- **Extracted data**
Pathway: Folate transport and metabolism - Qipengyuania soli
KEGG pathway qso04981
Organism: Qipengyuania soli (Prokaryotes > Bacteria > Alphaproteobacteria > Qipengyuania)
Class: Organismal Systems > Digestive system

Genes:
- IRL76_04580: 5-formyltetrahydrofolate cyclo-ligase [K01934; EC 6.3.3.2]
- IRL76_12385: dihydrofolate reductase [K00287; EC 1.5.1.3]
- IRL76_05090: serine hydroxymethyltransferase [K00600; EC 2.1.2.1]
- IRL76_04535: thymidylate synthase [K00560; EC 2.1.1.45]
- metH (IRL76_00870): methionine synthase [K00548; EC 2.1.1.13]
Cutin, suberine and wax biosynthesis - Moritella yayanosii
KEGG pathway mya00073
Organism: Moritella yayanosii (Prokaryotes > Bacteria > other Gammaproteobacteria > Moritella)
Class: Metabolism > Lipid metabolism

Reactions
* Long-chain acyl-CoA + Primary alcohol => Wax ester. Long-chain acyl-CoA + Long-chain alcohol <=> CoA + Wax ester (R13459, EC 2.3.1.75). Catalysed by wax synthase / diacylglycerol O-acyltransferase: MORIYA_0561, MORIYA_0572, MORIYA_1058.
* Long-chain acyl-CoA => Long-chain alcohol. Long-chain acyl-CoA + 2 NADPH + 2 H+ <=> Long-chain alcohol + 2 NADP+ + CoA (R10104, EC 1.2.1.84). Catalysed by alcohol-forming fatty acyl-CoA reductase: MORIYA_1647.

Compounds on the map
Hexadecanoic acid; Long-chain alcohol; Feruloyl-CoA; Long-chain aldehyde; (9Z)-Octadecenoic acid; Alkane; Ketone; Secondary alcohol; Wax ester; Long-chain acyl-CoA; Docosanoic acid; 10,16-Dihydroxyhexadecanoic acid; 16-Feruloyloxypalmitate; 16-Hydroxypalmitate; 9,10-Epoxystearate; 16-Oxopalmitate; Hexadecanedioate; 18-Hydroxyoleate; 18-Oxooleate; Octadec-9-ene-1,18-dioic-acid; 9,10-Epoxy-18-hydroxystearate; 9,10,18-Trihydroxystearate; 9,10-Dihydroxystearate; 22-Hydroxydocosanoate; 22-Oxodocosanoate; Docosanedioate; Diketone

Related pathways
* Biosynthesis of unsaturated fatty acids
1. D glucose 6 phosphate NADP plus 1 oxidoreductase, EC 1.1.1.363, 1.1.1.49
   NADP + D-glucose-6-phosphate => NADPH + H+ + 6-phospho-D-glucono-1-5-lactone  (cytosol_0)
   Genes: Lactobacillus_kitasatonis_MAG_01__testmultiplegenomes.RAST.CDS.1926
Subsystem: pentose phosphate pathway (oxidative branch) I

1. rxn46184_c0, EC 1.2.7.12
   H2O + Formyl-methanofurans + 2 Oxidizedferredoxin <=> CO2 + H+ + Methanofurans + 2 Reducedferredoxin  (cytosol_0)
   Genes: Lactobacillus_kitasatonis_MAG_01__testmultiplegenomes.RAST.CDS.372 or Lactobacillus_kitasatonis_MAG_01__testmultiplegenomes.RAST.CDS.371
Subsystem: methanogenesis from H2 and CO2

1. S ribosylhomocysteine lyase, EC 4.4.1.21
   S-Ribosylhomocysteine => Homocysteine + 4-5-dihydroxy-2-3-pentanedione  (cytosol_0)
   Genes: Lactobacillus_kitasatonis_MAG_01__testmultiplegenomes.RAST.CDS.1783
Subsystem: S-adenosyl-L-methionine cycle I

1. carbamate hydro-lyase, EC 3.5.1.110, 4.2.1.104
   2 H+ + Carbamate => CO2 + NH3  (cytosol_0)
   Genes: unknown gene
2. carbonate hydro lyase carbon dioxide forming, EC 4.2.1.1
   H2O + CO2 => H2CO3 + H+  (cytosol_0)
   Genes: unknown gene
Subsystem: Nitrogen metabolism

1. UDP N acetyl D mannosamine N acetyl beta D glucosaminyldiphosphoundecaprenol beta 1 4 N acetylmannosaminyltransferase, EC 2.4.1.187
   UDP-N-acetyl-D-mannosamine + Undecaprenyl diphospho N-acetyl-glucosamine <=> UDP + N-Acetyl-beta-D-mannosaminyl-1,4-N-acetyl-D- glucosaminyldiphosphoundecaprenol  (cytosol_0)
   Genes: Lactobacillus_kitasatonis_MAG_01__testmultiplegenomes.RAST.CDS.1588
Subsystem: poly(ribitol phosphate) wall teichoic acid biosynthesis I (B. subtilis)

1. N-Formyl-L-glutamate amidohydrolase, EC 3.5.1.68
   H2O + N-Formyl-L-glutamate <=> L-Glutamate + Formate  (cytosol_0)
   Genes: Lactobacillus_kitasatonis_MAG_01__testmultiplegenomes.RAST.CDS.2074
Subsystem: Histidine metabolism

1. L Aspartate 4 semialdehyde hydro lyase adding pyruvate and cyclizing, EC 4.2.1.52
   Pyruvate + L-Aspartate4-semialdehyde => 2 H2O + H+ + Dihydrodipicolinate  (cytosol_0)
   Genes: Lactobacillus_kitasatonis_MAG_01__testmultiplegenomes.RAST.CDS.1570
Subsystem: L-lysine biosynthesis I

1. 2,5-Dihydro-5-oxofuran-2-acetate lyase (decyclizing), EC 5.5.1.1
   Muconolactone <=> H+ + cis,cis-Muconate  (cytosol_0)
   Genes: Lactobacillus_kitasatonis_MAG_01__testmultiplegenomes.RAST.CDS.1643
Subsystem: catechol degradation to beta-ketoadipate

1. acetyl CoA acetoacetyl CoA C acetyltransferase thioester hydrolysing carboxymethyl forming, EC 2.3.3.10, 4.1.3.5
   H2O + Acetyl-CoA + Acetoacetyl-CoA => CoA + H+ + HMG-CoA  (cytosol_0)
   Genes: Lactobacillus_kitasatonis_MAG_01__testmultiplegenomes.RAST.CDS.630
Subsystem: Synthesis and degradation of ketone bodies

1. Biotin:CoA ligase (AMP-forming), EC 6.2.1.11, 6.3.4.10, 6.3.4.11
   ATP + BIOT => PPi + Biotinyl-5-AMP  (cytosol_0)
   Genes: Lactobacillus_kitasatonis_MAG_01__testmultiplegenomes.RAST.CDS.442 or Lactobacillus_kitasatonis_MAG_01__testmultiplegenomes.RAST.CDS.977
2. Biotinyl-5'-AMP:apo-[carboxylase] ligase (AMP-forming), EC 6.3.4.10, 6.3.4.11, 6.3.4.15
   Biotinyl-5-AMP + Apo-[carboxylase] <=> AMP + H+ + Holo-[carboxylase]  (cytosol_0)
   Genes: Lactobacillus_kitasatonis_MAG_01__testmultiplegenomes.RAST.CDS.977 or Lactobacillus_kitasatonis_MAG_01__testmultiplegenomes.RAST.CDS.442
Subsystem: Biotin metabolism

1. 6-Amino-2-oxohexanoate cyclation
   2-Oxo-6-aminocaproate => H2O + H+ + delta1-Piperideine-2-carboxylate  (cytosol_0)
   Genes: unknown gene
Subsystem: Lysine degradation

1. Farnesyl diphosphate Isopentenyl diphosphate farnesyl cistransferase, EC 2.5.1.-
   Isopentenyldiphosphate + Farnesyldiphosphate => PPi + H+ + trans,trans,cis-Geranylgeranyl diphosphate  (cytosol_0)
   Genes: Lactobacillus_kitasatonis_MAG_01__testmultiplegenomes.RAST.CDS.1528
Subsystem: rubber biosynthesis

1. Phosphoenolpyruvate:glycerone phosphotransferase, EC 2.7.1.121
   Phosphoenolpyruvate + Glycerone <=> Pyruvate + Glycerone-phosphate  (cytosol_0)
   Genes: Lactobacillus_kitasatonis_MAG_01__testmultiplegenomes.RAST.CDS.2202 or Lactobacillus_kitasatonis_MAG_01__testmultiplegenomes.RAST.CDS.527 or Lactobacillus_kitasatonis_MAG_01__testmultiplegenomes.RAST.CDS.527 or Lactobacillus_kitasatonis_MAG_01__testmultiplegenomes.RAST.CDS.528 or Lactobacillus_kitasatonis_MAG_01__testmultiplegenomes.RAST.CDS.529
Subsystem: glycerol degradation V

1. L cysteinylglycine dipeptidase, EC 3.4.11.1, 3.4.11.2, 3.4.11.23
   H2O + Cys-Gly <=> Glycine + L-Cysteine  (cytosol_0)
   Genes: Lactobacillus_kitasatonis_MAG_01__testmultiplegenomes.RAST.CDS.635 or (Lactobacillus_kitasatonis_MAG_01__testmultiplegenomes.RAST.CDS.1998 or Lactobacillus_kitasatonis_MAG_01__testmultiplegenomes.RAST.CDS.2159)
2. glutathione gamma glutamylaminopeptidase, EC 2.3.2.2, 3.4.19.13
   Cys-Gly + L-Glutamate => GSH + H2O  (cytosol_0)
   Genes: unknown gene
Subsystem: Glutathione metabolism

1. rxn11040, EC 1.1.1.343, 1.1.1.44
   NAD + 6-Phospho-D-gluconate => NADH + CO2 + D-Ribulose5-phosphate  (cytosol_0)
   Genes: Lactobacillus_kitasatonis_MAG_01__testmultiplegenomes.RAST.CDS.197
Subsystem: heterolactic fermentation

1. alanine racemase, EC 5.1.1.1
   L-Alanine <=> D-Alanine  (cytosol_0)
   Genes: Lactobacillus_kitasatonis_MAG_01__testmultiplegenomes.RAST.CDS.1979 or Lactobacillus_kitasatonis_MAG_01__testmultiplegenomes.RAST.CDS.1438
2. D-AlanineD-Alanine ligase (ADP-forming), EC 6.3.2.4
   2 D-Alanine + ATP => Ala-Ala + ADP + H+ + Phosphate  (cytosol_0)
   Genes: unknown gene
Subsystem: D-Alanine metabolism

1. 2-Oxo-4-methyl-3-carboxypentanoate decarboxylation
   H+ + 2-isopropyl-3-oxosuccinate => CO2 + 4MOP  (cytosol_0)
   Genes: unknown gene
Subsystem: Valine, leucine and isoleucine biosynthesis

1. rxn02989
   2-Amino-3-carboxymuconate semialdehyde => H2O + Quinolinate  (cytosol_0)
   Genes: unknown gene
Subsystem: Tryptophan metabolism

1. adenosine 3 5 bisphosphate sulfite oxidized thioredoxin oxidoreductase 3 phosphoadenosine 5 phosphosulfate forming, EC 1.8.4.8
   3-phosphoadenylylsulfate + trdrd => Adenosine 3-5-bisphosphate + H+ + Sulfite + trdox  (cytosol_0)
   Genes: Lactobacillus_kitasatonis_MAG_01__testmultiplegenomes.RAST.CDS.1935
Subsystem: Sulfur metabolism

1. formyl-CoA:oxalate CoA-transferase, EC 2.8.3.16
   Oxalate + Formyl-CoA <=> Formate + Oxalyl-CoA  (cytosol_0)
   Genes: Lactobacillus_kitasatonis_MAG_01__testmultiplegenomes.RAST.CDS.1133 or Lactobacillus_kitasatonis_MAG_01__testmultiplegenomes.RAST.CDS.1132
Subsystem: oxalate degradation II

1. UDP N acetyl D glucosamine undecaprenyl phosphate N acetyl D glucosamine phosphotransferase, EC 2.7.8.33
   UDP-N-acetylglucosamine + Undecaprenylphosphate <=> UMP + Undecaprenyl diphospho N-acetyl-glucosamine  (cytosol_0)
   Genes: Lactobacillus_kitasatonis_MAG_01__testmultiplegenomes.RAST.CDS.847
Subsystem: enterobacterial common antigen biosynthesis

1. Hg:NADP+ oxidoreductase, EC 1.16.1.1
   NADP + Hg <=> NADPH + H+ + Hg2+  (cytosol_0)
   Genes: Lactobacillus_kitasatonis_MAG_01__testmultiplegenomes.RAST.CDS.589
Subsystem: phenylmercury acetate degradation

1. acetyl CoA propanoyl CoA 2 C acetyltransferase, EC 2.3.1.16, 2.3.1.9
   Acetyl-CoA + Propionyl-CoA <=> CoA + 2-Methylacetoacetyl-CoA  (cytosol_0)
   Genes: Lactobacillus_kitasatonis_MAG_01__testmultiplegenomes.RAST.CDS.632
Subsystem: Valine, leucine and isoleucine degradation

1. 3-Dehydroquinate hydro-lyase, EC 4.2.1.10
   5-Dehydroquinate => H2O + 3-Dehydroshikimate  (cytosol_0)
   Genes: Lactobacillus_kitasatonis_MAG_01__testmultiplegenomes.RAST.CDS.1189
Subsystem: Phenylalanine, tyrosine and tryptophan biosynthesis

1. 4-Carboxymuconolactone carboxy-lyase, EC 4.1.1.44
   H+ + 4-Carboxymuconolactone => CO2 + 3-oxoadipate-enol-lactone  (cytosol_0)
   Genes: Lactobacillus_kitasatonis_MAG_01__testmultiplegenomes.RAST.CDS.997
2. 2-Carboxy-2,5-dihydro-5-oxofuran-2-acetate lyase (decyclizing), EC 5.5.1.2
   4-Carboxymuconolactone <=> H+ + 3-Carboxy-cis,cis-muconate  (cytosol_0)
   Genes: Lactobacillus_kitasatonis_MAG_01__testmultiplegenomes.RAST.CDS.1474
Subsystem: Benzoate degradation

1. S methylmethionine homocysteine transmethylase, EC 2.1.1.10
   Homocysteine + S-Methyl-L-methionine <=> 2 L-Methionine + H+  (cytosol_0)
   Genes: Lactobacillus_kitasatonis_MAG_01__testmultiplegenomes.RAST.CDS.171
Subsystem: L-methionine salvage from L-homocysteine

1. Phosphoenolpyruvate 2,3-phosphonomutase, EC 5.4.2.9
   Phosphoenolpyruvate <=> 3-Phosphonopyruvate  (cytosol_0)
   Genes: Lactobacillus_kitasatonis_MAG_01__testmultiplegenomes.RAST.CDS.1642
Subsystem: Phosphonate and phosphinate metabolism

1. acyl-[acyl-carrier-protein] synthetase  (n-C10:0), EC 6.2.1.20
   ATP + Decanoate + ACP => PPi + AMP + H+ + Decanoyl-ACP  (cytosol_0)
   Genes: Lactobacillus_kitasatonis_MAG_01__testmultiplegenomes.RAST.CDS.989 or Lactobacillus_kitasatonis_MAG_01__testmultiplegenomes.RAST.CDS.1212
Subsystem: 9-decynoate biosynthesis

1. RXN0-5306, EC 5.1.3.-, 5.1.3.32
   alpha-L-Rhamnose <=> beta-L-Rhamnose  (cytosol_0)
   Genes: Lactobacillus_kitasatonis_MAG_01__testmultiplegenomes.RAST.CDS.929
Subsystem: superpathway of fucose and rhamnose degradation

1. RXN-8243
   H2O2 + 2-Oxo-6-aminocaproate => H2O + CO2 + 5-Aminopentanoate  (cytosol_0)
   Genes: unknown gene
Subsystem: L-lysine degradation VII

- **Exercise details**
Go through the data and copy every line that includes "glucosaminyldiphosphoundecaprenol".

- **Solution to this problem**
1. UDP N acetyl D mannosamine N acetyl beta D glucosaminyldiphosphoundecaprenol beta 1 4 N acetylmannosaminyltransferase, EC 2.4.1.187
   UDP-N-acetyl-D-mannosamine + Undecaprenyl diphospho N-acetyl-glucosamine <=> UDP + N-Acetyl-beta-D-mannosaminyl-1,4-N-acetyl-D- glucosaminyldiphosphoundecaprenol  (cytosol_0)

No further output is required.